This is the debut full-length album of Luca Mortellaro, a very talented young artist of electronic and techno music. His first EP, Open House, was released in 2007, and he has since been featured on numerous mixes and a prominent member of the underground techno scene.
Wordplay for Working Bees is a cerebral album, to be sure, but it is penetrating in its darkness. I've never called the genre of "techno" a favorite, but this particular brand of techno, sometimes edging on idm, is beautiful. This is definitely one of my favorite new albums of 2011, and I'm excited to see what else Lucy creates.
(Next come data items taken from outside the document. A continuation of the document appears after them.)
NrtR regulon
Mycobacterium leprae TN, RegPrecise 3

Biological process: NAD biosynthesis
Effector: Adenosine diphosphate ribose
Regulator family: NrtR
Regulator locus tag: ML1224
Regulog: NrtR - Mycobacteriaceae
Regulator type: Transcription factor
Regulation mode: repressor
Size: 4 genes in 2 operons
Method: comparative genomics reconstruction; positions are relative to the first gene's start codon

Regulated operons:
Operon nadA-nadB-nadC
  Site: GTTTTCGATTATAAGTCGAAAAC at -46 (score 7.6)
  nadA (ML1225): Quinolinate synthetase (EC 4.1.99.-)
  nadB (ML1226): L-aspartate oxidase (EC 1.4.3.16)
  nadC (ML1227): Quinolinate phosphoribosyltransferase [decarboxylating] (EC 2.4.2.19)
Operon nrtR
  Site: GTTTTCGACTTATAATCGAAAAC at -23 (score 7.6)
  nrtR (ML1224): Nudix-related transcriptional regulator NrtR
Organism: Homo sapiens

Regulation collected from pathway and interaction resources:
AR (Androgen receptor) regulates transcription of [this gene product] [HTRIdb; PMID 20610535]

Intercellular roles and location: ecm, extracellular, ligand, ligand regulator, secreted

Target: IGFBPL1
Identifier: Q8WX77
Protein name: Insulin-like growth factor-binding protein-like 1
Compound: 2-Aceto-2-hydroxybutanoate
KEGG compound C00659

[Properties]
- Formula: C6H10O4
- Exact mass: 146.0579
- Mol weight: 146.14

[Cross-references]
- PubChem: 3928
- ChEBI: 982
- NIKKAJI: J641.585G
MET22 and tRNA decay
GO-CAM causal activity model. Organism: Saccharomyces cerevisiae S288C.

Activities:
1. 3'(2'),5'-bisphosphate nucleotidase activity, enabled by MET22 [PMID 7809627]
   part of: tRNA decay [PMID 31619505]

Gene products: MET22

"The album often swings wildly from gorgeous interludes to foreboding atmospheres, where low frequencies bud and spore spontaneously. The beats are rarely predictable, sometimes not even danceable... That's not to say that Wordplay is all downcast weather and ruminative rumblings: The album's pumping midsection can be just as suffocating as it is warmly embracing, particularly the hissing field of locusts that surrounds the floating breakbeat in 'Bein' or the aural cement mixer that grounds 'Lav.'
Wordplay's defining feature is its immense and overwhelming sound design. Texture dominates over structure and rhythm. While definitely not an ambient album, it's easy enough to get lost in what's happening in or around the beats. It's something that anyone who loves electronic music, sound and sound manipulation, can fall in love with; when those microscopic fireworks burst blazing out of the percussion on 'Gas,' no one's going to care about time signatures or genre conventions. As techno continues to suffer through a bipolar identity crisis, fractured down the middle between minimal and, well, not minimal, it's producers like Lucy that prove just how far beyond those arbitrary boundaries the medium can be extended."